//I don’t know that much about pop culture// Julita Kwasniak and Katarzyna Was talk about the relationship between pop culture and art with Anda Rottenberg
I don’t know that much about pop culture Julita Kwasniak and Katarzyna Was talk about the relationship between pop culture and art with Anda Rottenberg
JULIA KWASNIAK: According to Anda Rottenberg, pop culture is...
ANDA ROTTENBERG: I don’t know that much about pop culture... To tell the truth, I don’t know the first thing about it. I understand pop culture rather intuitively, and the definition changes all the time. I am sure, however, that pop culture is always connected with what interacts best with our society. It refers to certain quasi-cultural activities that are yet to be recognised as elements of culture and are not necessarily pursued by professional community organisers or creators. I also associate pop culture with something that is born on the street and is connected with a very specific way of perceiving the iconosphere. It is a set of factors that emerge at the junction of professional culture and activities undertaken by subcultures, especially the subculture of teenagers, who have a strong need to stand out.
JK: What value does the relationship between the street and art bring?
I think the osmosis, which brings with it something fresh and new, is the most precious. I have a feeling that today no art can be created without drawing on pop culture. Of course it does happen, especially in film, for instance in the White Ribbon, which is free of references to popculturism, but I am not sure whether such a movie could ever have been made if pop culture did not exist at all. What I mean is its courage in portraying the relationships between people, the drastic morals concealed under a thin layer of what is appropriate. Pop culture reveals the needs of various social groups, also the need to express one’s traumas. It provides a context in which it is easier to make a film such as the White Ribbon. It would have been very hard if we were still bound by norms that mask social hypocrisy.

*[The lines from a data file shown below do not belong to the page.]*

[Reaction sequence 4]
1) Chorismate => Anthranilate. Chorismate + Ammonia <=> Anthranilate + Pyruvate + H2O (R00985, EC 4.1.3.27). Catalysed by anthranilate synthase component II: pabA (LP6_0825); anthranilate synthase: trpE (LP6_1711). Alternatively: Chorismate + L-Glutamine <=> Anthranilate + Pyruvate + L-Glutamate (R00986, EC 4.1.3.27). Catalysed by anthranilate synthase component II: pabA; anthranilate synthase: trpE.
2) Anthranilate => N-(5-Phospho-D-ribosyl)anthranilate. N-(5-Phospho-D-ribosyl)anthranilate + Diphosphate <=> Anthranilate + 5-Phospho-alpha-D-ribose 1-diphosphate (R01073, EC 2.4.2.18). Catalysed by anthranilate phosphoribosyltransferase: trpD (LP6_0824).
3) N-(5-Phospho-D-ribosyl)anthranilate <=> 1-(2-Carboxyphenylamino)-1-deoxy-D-ribulose 5-phosphate (R03509, EC 5.3.1.24). Catalysed by phosphoribosylanthranilate isomerase: trpF (LP6_1288).
4) 1-(2-Carboxyphenylamino)-1-deoxy-D-ribulose 5-phosphate => Indoleglycerol phosphate. 1-(2-Carboxyphenylamino)-1-deoxy-D-ribulose 5-phosphate <=> Indoleglycerol phosphate + CO2 + H2O (R03508, EC 4.1.1.48). Catalysed by indole-3-glycerol phosphate synthase: trpC (LP6_0823).
5) Indoleglycerol phosphate => L-Tryptophan. L-Serine + Indoleglycerol phosphate <=> L-Tryptophan + D-Glyceraldehyde 3-phosphate + H2O (R02722, EC 4.2.1.20). Catalysed by tryptophan synthase alpha chain: trpA (LP6_1290); tryptophan synthase beta chain: LP6_1289.

[Reaction sequence 5]
1) Glycerone phosphate <=> D-Glyceraldehyde 3-phosphate. D-Glyceraldehyde 3-phosphate <=> Glycerone phosphate (R01015, EC 5.3.1.1). Catalysed by triosephosphate isomerase (TIM): tpiA (LP6_2821).
2) D-Glyceraldehyde 3-phosphate <=> 3-Phospho-D-glyceroyl phosphate. D-Glyceraldehyde 3-phosphate + Orthophosphate + NAD+ <=> 3-Phospho-D-glyceroyl phosphate + NADH + H+ (R01061, EC 1.2.1.12). Catalysed by glyceraldehyde 3-phosphate dehydrogenase (phosphorylating): gap (LP6_0143).
3) 3-Phospho-D-glyceroyl phosphate <=> 3-Phospho-D-glycerate. ATP + 3-Phospho-D-glycerate <=> ADP + 3-Phospho-D-glyceroyl phosphate (R01512, EC 2.7.2.3). Catalysed by phosphoglycerate kinase: pgk (LP6_0142).
4) 3-Phospho-D-glycerate <=> 2-Phospho-D-glycerate. 2-Phospho-D-glycerate <=> 3-Phospho-D-glycerate (R01518, EC 5.4.2.12). Catalysed by 2,3-bisphosphoglycerate-independent phosphoglycerate mutase: pgm (LP6_0492).
5) 2-Phospho-D-glycerate <=> Phosphoenolpyruvate. 2-Phospho-D-glycerate <=> Phosphoenolpyruvate + H2O (R00658, EC 4.2.1.11). Catalysed by enolase 1/2/3: eno (LP6_2017).
6) Phosphoenolpyruvate => Pyruvate. ATP + Pyruvate <=> ADP + Phosphoenolpyruvate (R00200, EC 2.7.1.40). Catalysed by pyruvate kinase: pykA (LP6_0141).

[Reaction sequence 6]
1) Oxaloacetate + Acetyl-CoA => Citrate. Citrate + CoA <=> Acetyl-CoA + H2O + Oxaloacetate (R00351, EC 2.3.3.1, 2.3.3.5). Catalysed by citrate synthase: gltA (LP6_1396); 2-methylcitrate synthase: LP6_1508.
2) Citrate => Isocitrate. Citrate <=> cis-Aconitate + H2O (R01325, EC 4.2.1.3). Catalysed by aconitate hydratase: acnA (LP6_1669). Then: Isocitrate <=> cis-Aconitate + H2O (R01900, EC 4.2.1.3). Catalysed by aconitate hydratase: acnA. Alternatively: Citrate <=> Isocitrate (R01324, EC 4.2.1.3). Catalysed by aconitate hydratase: acnA.
3) Isocitrate => 2-Oxoglutarate. Isocitrate + NADP+ <=> Oxalosuccinate + NADPH + H+ (R01899, EC 1.1.1.42). Catalysed by isocitrate dehydrogenase: icd (LP6_0800). Then: Oxalosuccinate <=> 2-Oxoglutarate + CO2 (R00268, EC 1.1.1.42). Catalysed by isocitrate dehydrogenase: icd. Alternatively: Isocitrate + NADP+ <=> 2-Oxoglutarate + CO2 + NADPH + H+ (R00267, EC 1.1.1.42). Catalysed by isocitrate dehydrogenase: icd.

[Reaction sequence 7]
1) L-Glutamate => L-Glutamyl 5-phosphate. ATP + L-Glutamate <=> ADP + L-Glutamyl 5-phosphate (R00239, EC 2.7.2.11). Catalysed by glutamate 5-kinase: proB (LP6_1588).
2) L-Glutamyl 5-phosphate => L-Glutamate 5-semialdehyde. L-Glutamate 5-semialdehyde + Orthophosphate + NADP+ <=> L-Glutamyl 5-phosphate + NADPH + H+ (R03313, EC 1.2.1.41). Catalysed by glutamate-5-semialdehyde dehydrogenase: proA (LP6_1587).
3) L-Glutamate 5-semialdehyde => (S)-1-Pyrroline-5-carboxylate. L-Glutamate 5-semialdehyde <=> (S)-1-Pyrroline-5-carboxylate + H2O (R03314). Non-enzymatic.
4) (S)-1-Pyrroline-5-carboxylate => L-Proline. L-Proline + NADP+ <=> (S)-1-Pyrroline-5-carboxylate + NADPH + H+ (R01251, EC 1.5.1.2). Catalysed by pyrroline-5-carboxylate reductase: proC (LP6_1996).

[Reaction sequence 8]
1) Carbamoyl phosphate + L-Ornithine => L-Citrulline. Carbamoyl phosphate + L-Ornithine <=> Orthophosphate + L-Citrulline (R01398, EC 2.1.3.3). Catalysed by ornithine carbamoyltransferase: argF (LP6_0487).
2) L-Citrulline + L-Aspartate => N-(L-Arginino)succinate. ATP + L-Citrulline + L-Aspartate <=> AMP + Diphosphate + N-(L-Arginino)succinate (R01954, EC 6.3.4.5). Catalysed by argininosuccinate synthase: argG (LP6_0485).
3) N-(L-Arginino)succinate => L-Arginine + Fumarate. N-(L-Arginino)succinate <=> Fumarate + L-Arginine (R01086, EC 4.3.2.1). Catalysed by argininosuccinate lyase: argH (LP6_0486).

[Reaction sequence 9]
1) D-Fructose 6-phosphate + D-Glyceraldehyde 3-phosphate <=> D-Erythrose 4-phosphate + D-Xylulose 5-phosphate (R01067, EC 2.2.1.1). Catalysed by transketolase: tktA (LP6_0144).
2) D-Erythrose 4-phosphate + D-Fructose 6-phosphate <=> Sedoheptulose 7-phosphate + D-Glyceraldehyde 3-phosphate. Reaction R08575. No gene of this genome is placed on this step.
3) Sedoheptulose 7-phosphate + D-Glyceraldehyde 3-phosphate <=> D-Ribose 5-phosphate + D-Xylulose 5-phosphate (R01641, EC 2.2.1.1). Catalysed by transketolase: tktA.
4) D-Xylulose 5-phosphate <=> D-Ribulose 5-phosphate. D-Ribulose 5-phosphate <=> D-Xylulose 5-phosphate (R01529, EC 5.1.3.1). Catalysed by ribulose-phosphate 3-epimerase: rpe (LP6_0648).
5) D-Ribulose 5-phosphate <=> D-Ribose 5-phosphate. D-Ribose 5-phosphate <=> D-Ribulose 5-phosphate (R01056, EC 5.3.1.6). Catalysed by ribose 5-phosphate isomerase A: rpiA (LP6_0099).

[Reaction sequence 10]
1) L-Glutamate => N-Acetyl-L-glutamate. Reaction R00259. No gene of this genome is placed on this step.
2) N-Acetyl-L-glutamate => N-Acetyl-L-glutamate 5-phosphate. Reaction R02649. No gene of this genome is placed on this step.
3) N-Acetyl-L-glutamate 5-phosphate => N-Acetyl-L-glutamate 5-semialdehyde. Reaction R03443. No gene of this genome is placed on this step.
4) N-Acetyl-L-glutamate 5-semialdehyde => N-Acetylornithine. N-Acetylornithine + 2-Oxoglutarate <=> N-Acetyl-L-glutamate 5-semialdehyde + L-Glutamate (R02283, EC 2.6.1.11). Catalysed by acetylornithine/N-succinyldiaminopimelate aminotransferase: argD.
5) N-Acetylornithine + Carbamoyl phosphate => N-Acetyl-L-citrulline. Reaction R07245. No gene of this genome is placed on this step.
6) N-Acetyl-L-citrulline => L-Citrulline. N-Acetyl-L-citrulline + H2O <=> Acetate + L-Citrulline (R09107, EC 3.5.1.16). Catalysed by acetylornithine deacetylase: argE (LP6_1145).
7) L-Citrulline + L-Aspartate => N-(L-Arginino)succinate. Reaction R01954 (argG), as in step 2 of reaction sequence 8.
8) N-(L-Arginino)succinate => L-Arginine + Fumarate. Reaction R01086 (argH), as in step 3 of reaction sequence 8.

[Further reactions]
L-Cystathionine => L-Homocysteine. L-Cystathionine + H2O <=> L-Homocysteine + Ammonia + Pyruvate (R01286, EC 4.4.1.13). Catalysed by cysteine-S-conjugate beta-lyase: metC (LP6_0879).
L-Methionine => S-Adenosyl-L-methionine. Orthophosphate + Diphosphate + S-Adenosyl-L-methionine <=> ATP + L-Methionine + H2O (R00177, EC 2.5.1.6). Catalysed by S-adenosylmethionine synthetase: metK (LP6_2002).
N-Acetylornithine => L-Ornithine. N-Acetylornithine + H2O <=> Acetate + L-Ornithine (R00669, EC 3.5.1.16). Catalysed by acetylornithine deacetylase: argE.
O-Phospho-L-homoserine => L-Threonine. O-Phospho-L-homoserine + H2O <=> L-Threonine + Orthophosphate (R01466, EC 4.2.3.1). Catalysed by threonine synthase: thrC (LP6_1621).
D-Fructose 6-phosphate <=> D-Fructose 1,6-bisphosphate. ATP + D-Fructose 6-phosphate <=> ADP + D-Fructose 1,6-bisphosphate (R00756, EC 2.7.1.11). Catalysed by ATP-dependent phosphofructokinase / diphosphate-dependent phosphofructokinase: pfkA (LP6_1892).
D-Fructose 1,6-bisphosphate <=> D-Glyceraldehyde 3-phosphate. D-Fructose 1,6-bisphosphate <=> Glycerone phosphate + D-Glyceraldehyde 3-phosphate (R01068, EC 4.1.2.13). Catalysed by fructose-bisphosphate aldolase, class I: alf1 (LP6_0461).
3-Phosphonooxypyruvate <=> O-Phospho-L-serine. O-Phospho-L-serine + 2-Oxoglutarate <=> 3-Phosphonooxypyruvate + L-Glutamate (R04173, EC 2.6.1.52). Catalysed by phosphoserine aminotransferase: serC (LP6_1399).
Prephenate => Phenylpyruvate. Prephenate <=> Phenylpyruvate + H2O + CO2 (R01373, EC 4.2.1.51). Catalysed by prephenate dehydratase: pheA1 (LP6_2564).
Phenylpyruvate => L-Phenylalanine. L-Phenylalanine + 2-Oxoglutarate <=> Phenylpyruvate + L-Glutamate (R00694, EC 2.6.1.1, 2.6.1.9). Catalysed by aspartate aminotransferase: aatA (LP6_0076), aspB (LP6_2566); histidinol-phosphate aminotransferase: hisC, hisC2.
3-(4-Hydroxyphenyl)pyruvate => L-Tyrosine. L-Tyrosine + 2-Oxoglutarate <=> 3-(4-Hydroxyphenyl)pyruvate + L-Glutamate (R00734, EC 2.6.1.1, 2.6.1.9). Catalysed by aspartate aminotransferase: aatA, aspB; histidinol-phosphate aminotransferase: hisC, hisC2.
L-Arogenate => L-Phenylalanine. L-Arogenate <=> L-Phenylalanine + H2O + CO2 (R00691, EC 4.2.1.51). Catalysed by prephenate dehydratase: pheA1.
O-Acetyl-L-serine + Hydrogen sulfide => L-Cysteine. O-Acetyl-L-serine + Hydrogen sulfide <=> L-Cysteine + Acetate (R00897, EC 2.5.1.47). Catalysed by cysteine synthase: cysK (LP6_2989).
D-Ribose 5-phosphate => 5-Phospho-alpha-D-ribose 1-diphosphate. ATP + D-Ribose 5-phosphate <=> AMP + 5-Phospho-alpha-D-ribose 1-diphosphate (R01049, EC 2.7.6.1). Catalysed by ribose-phosphate pyrophosphokinase: prs (LP6_0536), LP6_0998.
Pyruvate => Oxaloacetate. ATP + Pyruvate + HCO3- <=> ADP + Orthophosphate + Oxaloacetate (R00344, EC 6.4.1.1). Catalysed by pyruvate carboxylase subunit A: LP6_2696; pyruvate carboxylase subunit B: LP6_0457.
L-Aspartate <=> Oxaloacetate. L-Aspartate + 2-Oxoglutarate <=> Oxaloacetate + L-Glutamate (R00355, EC 2.6.1.1). Catalysed by aspartate aminotransferase: aatA, aspB.
L-Aspartate => L-Asparagine. ATP + L-Aspartate + L-Glutamine + H2O <=> AMP + Diphosphate + L-Asparagine + L-Glutamate (R00578, EC 6.3.5.4). Catalysed by asparagine synthase (glutamine-hydrolysing): asnB2 (LP6_2985).
L-Glutamate => L-Glutamine. ATP + L-Glutamate + Ammonia <=> ADP + Orthophosphate + L-Glutamine (R00253, EC 6.3.1.2). Catalysed by glutamine synthetase: glnA (LP6_1345), LP6_2281.
Glycine <=> L-Serine. 5,10-Methylenetetrahydrofolate + Glycine + H2O <=> Tetrahydrofolate + L-Serine (R00945, EC 2.1.2.1). Catalysed by glycine hydroxymethyltransferase: glyA (LP6_0707).
L-Serine => Pyruvate. L-Serine <=> Pyruvate + Ammonia (R00220, EC 4.3.1.17). Catalysed by L-serine dehydratase: sdhL (LP6_2208).
(S)-1-Pyrroline-5-carboxylate => L-Proline. L-Proline + NAD+ <=> (S)-1-Pyrroline-5-carboxylate + NADH + H+ (R01248, EC 1.5.1.2). Catalysed by pyrroline-5-carboxylate reductase: proC.
O-Phospho-L-serine => L-Cysteine. O-Phospho-L-serine + Hydrogen sulfide <=> L-Cysteine + Orthophosphate (R07274, EC 2.5.1.47). Catalysed by cysteine synthase: cysK.
L-Phenylalanine => L-Tyrosine. Tetrahydrobiopterin + L-Phenylalanine + Oxygen <=> Dihydrobiopterin + L-Tyrosine + H2O (R01795, EC 1.14.16.1). Catalysed by phenylalanine-4-hydroxylase: phhA (LP6_2678).
L-Histidinol => L-Histidine. L-Histidinol + 2 NAD+ + H2O <=> L-Histidine + 2 NADH + 2 H+ (R01158, EC 1.1.1.23). Catalysed by histidinol dehydrogenase: hisD.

KATARZYNA WAS: High art finds inspiration in what is popular. Can this process be reversed?
First we need to be very clear about what high art is. Is this a type of art that meets certain axiological conditions? But all art does... Therefore an artefact that has been created within the limits of pop culture and meets the axiological criteria also becomes a piece of high art. Professional art constantly draws on pop culture. This mechanism is not, however, reversible. In other words, I cannot imagine a young people’s pop band that would take a theme from Penderecki. Of course they could do that but then they would no longer be speaking in their ‘own voice’.
JK: Pop culture is omnipresent and widely expanding. Do you see it as an opportunity to reach a wider audience or rather a trap in which we can lose ourselves axiologically?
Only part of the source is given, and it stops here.